(Provided records):
━━━━━━━━━━━━━━━━━━━━━━━━━━━━━━

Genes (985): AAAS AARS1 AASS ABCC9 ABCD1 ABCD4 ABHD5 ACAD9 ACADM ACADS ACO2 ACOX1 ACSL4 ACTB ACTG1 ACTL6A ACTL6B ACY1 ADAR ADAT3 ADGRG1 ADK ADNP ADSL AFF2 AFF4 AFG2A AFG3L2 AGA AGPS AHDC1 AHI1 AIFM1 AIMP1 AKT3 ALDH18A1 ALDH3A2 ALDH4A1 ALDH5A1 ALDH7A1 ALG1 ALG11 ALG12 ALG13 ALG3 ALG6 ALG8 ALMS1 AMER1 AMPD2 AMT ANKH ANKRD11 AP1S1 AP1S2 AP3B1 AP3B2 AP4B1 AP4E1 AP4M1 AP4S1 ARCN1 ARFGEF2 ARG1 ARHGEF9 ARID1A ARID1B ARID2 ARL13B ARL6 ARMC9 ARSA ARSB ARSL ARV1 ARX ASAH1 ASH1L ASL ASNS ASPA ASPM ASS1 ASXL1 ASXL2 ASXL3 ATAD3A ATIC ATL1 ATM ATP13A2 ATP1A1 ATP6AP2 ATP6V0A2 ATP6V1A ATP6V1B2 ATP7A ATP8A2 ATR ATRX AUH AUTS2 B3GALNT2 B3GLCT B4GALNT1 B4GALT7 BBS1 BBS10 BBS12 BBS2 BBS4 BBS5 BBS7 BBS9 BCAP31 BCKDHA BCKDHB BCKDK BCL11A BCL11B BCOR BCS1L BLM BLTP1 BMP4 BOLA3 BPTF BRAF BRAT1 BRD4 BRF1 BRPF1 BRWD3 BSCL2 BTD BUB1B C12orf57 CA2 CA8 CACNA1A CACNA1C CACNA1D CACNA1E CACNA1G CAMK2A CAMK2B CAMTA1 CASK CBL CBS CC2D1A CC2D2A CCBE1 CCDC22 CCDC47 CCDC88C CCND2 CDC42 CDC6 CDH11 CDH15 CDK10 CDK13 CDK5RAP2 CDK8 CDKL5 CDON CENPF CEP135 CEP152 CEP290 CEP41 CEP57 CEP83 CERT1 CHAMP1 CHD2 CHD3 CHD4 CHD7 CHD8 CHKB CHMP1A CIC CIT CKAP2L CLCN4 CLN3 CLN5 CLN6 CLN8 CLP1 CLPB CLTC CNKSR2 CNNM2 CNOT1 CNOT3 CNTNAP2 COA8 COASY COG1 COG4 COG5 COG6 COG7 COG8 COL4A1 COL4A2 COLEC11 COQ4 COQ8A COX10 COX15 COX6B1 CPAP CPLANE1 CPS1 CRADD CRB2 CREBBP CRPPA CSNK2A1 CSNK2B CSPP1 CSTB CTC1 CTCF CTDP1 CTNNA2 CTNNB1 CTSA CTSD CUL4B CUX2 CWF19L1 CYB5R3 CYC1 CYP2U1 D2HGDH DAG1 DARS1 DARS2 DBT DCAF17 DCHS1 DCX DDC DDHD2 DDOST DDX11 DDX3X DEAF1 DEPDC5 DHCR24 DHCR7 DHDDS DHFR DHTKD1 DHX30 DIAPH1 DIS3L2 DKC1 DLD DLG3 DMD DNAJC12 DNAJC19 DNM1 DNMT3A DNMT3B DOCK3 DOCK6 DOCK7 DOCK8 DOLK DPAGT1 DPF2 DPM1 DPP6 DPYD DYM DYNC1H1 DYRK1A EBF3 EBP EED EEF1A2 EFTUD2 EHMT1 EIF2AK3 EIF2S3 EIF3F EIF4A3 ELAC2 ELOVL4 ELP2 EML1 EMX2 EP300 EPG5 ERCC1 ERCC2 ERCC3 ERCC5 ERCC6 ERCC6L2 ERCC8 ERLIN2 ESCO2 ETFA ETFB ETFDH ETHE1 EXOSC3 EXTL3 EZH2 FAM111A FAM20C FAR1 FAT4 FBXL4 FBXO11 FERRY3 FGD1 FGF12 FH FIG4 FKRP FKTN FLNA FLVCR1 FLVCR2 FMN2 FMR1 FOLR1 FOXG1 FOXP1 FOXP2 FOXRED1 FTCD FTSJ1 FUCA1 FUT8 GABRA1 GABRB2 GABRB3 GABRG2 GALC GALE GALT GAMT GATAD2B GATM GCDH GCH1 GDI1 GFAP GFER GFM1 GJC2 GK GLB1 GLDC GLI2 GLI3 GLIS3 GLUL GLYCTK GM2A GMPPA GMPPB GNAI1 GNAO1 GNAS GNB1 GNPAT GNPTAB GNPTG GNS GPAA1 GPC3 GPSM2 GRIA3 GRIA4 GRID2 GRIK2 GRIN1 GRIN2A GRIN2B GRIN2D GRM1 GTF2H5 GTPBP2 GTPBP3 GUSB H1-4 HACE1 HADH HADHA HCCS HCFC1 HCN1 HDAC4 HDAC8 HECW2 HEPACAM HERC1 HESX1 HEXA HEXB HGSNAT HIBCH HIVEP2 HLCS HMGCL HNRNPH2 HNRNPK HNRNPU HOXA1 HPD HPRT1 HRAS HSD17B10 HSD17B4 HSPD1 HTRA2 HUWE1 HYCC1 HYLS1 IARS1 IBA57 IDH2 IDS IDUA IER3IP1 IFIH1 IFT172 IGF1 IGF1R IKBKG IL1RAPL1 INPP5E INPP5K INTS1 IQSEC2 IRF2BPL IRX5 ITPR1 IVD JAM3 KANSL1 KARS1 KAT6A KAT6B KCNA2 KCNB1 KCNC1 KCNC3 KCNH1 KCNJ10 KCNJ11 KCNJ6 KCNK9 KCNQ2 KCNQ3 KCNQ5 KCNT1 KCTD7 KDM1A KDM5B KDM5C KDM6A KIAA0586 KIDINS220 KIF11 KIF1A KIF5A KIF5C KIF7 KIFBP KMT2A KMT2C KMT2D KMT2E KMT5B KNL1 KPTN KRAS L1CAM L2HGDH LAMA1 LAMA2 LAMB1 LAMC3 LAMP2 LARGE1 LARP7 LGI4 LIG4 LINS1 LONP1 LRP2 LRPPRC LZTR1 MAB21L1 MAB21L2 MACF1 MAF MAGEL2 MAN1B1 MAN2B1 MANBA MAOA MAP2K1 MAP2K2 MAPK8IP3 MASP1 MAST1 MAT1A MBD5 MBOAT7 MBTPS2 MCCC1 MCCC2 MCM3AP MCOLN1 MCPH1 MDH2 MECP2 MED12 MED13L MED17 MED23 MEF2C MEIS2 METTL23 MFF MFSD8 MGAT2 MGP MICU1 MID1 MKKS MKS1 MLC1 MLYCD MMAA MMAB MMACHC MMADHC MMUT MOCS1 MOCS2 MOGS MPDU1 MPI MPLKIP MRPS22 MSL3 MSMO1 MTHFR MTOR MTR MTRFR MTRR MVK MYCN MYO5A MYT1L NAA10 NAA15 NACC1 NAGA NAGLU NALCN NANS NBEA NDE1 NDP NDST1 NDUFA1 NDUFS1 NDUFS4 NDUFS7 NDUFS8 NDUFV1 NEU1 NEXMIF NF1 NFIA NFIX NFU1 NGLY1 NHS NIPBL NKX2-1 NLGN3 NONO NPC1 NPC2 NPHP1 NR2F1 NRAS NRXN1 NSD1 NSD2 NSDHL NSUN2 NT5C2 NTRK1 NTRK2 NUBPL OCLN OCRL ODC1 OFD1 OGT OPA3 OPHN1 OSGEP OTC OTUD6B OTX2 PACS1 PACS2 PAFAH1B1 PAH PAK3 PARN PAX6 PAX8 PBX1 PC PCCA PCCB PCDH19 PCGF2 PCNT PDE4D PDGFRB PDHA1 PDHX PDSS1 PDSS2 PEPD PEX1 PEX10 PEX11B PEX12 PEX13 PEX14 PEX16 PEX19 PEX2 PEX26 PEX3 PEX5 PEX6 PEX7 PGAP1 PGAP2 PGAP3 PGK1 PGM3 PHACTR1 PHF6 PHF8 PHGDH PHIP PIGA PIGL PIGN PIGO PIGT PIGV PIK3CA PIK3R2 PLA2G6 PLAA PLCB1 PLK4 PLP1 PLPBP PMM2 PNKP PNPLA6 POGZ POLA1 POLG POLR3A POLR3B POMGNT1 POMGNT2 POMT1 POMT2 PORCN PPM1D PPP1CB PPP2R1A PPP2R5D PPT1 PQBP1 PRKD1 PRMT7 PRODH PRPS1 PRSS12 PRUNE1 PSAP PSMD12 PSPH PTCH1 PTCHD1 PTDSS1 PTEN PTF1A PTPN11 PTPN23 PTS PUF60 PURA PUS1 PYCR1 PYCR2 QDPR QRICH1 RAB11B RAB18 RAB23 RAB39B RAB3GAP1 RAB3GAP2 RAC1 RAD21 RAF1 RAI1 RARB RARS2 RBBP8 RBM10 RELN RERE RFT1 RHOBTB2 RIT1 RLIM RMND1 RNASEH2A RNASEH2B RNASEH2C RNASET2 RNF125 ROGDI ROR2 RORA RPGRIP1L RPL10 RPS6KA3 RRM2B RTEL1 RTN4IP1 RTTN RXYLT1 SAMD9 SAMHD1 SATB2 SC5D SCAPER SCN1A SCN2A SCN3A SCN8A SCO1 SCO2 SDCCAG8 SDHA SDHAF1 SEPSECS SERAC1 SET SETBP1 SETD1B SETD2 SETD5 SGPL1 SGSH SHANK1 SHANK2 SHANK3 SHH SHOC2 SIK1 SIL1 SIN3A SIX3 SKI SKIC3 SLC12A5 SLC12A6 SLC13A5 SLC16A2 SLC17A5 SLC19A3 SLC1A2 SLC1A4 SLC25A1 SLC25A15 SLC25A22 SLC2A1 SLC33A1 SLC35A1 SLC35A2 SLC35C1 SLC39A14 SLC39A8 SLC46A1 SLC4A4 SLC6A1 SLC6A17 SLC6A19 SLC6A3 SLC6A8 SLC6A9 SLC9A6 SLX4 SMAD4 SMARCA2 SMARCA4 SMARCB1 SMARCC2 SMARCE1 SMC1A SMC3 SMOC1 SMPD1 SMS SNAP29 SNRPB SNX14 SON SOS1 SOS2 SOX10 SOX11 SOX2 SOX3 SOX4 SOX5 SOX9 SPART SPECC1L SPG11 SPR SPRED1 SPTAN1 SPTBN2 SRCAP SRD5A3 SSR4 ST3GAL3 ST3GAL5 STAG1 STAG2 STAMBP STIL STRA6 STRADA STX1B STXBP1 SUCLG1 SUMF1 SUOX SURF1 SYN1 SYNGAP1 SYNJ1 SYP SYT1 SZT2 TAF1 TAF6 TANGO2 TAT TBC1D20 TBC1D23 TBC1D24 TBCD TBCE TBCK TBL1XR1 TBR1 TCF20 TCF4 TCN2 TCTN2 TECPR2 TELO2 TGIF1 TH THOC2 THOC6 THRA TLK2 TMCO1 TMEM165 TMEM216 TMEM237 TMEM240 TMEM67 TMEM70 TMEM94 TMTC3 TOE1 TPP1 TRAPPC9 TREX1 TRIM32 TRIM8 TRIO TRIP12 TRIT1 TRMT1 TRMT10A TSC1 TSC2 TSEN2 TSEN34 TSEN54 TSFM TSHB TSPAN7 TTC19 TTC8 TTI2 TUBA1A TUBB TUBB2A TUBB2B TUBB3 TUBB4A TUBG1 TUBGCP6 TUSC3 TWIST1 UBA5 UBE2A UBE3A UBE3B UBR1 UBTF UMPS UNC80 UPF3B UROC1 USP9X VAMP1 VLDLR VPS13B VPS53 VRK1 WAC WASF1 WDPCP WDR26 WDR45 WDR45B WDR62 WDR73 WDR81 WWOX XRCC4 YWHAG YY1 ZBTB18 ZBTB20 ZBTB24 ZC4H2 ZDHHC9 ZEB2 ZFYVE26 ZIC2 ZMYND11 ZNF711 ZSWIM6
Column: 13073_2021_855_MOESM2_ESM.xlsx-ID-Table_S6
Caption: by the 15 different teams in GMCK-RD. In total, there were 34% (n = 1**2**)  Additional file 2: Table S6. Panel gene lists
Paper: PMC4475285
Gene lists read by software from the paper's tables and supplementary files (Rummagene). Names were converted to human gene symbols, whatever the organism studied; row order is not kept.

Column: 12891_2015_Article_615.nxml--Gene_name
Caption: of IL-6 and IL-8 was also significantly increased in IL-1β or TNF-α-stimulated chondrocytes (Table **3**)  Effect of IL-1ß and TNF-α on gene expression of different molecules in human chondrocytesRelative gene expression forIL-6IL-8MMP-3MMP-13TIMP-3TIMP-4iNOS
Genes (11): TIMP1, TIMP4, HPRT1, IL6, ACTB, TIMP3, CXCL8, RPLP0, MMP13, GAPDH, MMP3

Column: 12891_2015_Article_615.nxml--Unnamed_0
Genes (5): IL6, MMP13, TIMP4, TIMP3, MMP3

━━━━━━━━━━━━━━━━━━━━━━━━━━━━━━

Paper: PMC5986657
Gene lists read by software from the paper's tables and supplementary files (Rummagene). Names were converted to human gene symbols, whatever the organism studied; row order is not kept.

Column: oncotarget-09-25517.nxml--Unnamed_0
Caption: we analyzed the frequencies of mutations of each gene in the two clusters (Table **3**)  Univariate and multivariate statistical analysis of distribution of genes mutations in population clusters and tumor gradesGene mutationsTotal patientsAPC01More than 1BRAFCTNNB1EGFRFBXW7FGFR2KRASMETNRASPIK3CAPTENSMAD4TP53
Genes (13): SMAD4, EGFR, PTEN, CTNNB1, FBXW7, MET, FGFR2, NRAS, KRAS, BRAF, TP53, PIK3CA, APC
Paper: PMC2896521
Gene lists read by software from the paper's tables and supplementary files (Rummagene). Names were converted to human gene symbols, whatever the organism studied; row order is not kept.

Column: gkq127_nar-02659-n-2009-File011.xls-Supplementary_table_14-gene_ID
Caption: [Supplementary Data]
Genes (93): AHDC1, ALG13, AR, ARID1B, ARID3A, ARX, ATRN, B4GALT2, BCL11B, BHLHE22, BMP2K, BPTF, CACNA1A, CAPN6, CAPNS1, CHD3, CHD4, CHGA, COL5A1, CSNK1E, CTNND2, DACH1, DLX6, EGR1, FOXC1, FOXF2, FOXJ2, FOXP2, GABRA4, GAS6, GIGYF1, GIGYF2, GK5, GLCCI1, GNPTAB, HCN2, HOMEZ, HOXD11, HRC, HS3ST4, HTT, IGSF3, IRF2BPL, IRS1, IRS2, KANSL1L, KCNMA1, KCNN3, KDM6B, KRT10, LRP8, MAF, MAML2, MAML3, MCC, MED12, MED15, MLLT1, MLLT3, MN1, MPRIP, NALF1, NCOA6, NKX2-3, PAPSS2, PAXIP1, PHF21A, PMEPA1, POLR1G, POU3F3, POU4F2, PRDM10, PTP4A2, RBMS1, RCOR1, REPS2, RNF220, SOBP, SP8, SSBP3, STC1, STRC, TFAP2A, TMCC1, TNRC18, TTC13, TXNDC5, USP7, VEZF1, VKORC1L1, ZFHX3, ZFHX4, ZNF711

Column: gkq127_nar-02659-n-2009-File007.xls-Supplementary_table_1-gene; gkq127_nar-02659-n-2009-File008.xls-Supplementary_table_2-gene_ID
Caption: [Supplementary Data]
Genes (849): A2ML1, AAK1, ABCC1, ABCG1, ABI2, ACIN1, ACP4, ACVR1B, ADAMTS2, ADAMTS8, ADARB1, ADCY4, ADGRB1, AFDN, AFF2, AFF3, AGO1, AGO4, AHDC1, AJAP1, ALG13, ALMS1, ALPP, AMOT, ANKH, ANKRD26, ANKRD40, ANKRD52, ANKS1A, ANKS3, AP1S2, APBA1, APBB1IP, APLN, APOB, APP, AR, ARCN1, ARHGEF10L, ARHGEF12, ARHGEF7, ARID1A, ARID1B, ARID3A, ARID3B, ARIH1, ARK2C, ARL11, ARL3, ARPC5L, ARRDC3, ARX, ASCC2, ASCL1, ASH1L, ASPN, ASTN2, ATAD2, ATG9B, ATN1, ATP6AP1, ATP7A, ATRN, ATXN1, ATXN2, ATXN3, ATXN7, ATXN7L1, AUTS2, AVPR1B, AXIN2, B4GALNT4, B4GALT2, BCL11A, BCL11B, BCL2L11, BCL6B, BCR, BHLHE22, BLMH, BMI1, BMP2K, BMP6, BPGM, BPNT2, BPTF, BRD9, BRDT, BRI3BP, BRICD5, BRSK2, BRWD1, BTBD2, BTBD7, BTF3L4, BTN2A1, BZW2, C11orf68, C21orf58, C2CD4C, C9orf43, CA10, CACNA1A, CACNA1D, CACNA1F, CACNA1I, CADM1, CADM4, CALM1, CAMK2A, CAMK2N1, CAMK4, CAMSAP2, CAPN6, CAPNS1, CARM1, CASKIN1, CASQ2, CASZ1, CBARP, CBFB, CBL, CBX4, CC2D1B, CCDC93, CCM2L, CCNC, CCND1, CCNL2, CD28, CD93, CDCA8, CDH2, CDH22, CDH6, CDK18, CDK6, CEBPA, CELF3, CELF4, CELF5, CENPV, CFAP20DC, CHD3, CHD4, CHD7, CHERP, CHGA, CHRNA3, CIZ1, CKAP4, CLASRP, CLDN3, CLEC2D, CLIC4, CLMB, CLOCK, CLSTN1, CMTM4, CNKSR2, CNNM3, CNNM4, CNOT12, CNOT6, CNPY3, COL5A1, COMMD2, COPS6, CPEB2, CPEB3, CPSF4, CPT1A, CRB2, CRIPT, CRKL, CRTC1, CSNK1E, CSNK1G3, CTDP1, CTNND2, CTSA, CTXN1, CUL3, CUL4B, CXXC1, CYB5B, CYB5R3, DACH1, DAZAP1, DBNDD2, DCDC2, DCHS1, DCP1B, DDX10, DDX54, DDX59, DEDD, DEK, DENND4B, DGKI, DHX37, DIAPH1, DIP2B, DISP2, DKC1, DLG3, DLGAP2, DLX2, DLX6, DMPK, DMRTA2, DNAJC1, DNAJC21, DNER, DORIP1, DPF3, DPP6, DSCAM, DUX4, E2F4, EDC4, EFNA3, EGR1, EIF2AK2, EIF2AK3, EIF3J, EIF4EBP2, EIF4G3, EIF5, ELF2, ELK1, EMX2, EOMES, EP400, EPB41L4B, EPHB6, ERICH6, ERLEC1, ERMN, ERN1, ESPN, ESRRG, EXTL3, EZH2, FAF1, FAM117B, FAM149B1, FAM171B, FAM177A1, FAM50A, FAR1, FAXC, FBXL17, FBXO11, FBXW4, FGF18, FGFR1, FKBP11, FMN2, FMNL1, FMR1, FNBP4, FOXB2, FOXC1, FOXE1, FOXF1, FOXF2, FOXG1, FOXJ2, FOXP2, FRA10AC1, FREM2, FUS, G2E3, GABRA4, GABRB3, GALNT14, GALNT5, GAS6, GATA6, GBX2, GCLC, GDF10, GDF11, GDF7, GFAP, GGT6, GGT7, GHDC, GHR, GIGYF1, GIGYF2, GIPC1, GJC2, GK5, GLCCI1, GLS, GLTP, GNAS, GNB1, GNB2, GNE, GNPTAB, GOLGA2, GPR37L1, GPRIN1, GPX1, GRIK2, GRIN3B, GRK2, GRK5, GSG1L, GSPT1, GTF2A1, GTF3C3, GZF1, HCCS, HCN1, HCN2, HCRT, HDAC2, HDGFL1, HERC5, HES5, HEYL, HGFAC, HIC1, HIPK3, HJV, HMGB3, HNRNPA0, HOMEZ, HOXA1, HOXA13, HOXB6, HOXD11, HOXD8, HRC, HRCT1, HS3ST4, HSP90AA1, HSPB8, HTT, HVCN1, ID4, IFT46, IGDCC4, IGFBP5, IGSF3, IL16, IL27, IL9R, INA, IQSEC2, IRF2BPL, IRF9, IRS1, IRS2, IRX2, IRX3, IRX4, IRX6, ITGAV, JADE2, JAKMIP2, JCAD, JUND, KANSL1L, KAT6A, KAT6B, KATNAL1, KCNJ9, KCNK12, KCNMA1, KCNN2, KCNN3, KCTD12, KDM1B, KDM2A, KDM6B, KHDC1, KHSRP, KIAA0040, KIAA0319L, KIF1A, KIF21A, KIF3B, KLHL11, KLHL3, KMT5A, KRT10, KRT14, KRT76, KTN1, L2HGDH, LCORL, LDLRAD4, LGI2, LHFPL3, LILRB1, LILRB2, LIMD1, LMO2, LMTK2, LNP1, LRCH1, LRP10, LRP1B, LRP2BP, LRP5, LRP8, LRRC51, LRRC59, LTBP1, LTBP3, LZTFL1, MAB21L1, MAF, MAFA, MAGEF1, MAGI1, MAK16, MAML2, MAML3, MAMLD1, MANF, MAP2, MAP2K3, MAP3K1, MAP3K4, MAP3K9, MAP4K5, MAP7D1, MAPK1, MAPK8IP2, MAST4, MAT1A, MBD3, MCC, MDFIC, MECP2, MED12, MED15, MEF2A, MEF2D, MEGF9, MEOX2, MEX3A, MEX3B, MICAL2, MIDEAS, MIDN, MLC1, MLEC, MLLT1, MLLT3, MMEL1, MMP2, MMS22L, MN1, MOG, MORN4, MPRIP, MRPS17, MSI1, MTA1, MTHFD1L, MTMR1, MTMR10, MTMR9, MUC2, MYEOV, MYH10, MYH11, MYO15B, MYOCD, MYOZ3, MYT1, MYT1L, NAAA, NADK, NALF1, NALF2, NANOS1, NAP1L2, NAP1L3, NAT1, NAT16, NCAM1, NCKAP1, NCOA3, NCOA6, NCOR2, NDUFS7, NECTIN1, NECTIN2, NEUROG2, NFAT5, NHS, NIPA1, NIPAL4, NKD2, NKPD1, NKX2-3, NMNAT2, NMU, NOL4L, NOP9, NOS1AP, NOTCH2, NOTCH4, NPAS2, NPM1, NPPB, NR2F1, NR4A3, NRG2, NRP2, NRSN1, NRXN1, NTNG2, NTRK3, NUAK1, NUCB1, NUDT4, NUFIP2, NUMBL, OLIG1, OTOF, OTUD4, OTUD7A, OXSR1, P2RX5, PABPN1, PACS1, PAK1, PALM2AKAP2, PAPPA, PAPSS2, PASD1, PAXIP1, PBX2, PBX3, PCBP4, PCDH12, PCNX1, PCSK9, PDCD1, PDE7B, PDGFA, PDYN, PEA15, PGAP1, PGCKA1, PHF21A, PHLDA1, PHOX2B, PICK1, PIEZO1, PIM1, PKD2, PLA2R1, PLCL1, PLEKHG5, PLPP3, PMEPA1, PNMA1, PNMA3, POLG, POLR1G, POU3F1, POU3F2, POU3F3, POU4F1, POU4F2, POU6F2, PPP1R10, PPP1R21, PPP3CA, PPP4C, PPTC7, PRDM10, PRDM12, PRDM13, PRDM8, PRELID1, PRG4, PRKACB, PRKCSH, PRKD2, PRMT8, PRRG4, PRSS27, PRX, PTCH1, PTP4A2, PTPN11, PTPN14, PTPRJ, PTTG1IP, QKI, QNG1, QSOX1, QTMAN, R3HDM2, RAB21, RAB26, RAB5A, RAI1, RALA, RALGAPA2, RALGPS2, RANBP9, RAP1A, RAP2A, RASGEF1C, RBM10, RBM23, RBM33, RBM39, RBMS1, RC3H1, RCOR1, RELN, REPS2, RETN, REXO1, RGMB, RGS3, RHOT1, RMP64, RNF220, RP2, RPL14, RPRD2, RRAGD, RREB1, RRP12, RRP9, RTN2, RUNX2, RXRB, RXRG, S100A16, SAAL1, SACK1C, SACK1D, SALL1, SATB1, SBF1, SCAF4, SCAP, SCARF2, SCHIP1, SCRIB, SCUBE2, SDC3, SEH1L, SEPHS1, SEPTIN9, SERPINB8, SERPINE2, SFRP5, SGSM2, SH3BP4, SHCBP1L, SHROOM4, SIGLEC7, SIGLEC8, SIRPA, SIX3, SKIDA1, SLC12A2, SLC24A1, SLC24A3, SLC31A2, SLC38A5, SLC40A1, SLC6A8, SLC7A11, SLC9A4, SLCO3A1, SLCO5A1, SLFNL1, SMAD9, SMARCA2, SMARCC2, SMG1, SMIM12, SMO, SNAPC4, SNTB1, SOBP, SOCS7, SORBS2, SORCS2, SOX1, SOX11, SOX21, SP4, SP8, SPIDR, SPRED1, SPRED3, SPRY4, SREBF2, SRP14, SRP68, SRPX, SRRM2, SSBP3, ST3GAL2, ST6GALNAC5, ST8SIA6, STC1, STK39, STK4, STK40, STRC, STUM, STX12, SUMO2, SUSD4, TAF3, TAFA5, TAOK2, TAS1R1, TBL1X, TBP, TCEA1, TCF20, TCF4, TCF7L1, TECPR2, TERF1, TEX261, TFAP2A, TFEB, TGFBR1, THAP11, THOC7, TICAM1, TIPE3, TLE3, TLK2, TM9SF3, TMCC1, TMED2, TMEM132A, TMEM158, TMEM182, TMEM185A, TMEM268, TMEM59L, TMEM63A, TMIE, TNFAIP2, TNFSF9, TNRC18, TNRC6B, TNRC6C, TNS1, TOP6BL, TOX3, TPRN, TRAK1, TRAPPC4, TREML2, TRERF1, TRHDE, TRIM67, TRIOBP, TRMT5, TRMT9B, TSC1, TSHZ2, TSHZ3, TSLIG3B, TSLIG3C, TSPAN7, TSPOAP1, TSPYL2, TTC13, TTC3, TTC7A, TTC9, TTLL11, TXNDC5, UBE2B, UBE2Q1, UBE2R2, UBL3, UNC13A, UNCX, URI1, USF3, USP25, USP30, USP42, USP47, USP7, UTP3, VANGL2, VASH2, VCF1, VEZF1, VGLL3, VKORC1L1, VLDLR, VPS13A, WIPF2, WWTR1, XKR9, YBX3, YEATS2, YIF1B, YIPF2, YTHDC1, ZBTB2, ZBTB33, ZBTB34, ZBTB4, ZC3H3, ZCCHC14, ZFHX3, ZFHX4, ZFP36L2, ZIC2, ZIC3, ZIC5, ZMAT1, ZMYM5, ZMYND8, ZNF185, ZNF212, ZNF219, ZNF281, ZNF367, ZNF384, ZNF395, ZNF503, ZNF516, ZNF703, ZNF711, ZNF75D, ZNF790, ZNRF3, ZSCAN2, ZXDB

━━━━━━━━━━━━━━━━━━━━━━━━━━━━━━

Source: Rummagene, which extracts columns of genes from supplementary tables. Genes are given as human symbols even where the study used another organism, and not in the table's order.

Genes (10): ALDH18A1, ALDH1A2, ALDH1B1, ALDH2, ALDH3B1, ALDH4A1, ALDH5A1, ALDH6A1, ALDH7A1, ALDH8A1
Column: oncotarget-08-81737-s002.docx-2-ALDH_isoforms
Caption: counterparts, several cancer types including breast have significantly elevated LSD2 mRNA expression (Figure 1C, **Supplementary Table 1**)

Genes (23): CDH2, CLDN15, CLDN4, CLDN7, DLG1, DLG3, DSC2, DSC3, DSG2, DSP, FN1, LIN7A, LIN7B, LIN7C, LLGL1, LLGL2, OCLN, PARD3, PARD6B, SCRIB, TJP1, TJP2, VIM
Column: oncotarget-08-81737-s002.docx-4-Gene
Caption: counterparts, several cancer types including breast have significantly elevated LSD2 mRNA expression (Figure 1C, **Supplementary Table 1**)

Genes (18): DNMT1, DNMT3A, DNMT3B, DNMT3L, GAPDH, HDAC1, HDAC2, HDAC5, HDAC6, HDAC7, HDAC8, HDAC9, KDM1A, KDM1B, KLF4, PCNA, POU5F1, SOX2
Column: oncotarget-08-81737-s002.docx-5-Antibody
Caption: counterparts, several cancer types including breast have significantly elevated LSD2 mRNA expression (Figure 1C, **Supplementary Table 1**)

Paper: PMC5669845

━━━━━━━━━━━━━━━━━━━━━━━━━━━━━━

(Task objective):
In the listing above, how many lines have the string "nxml" in them? Reply with only the figure.

(Your solution):
3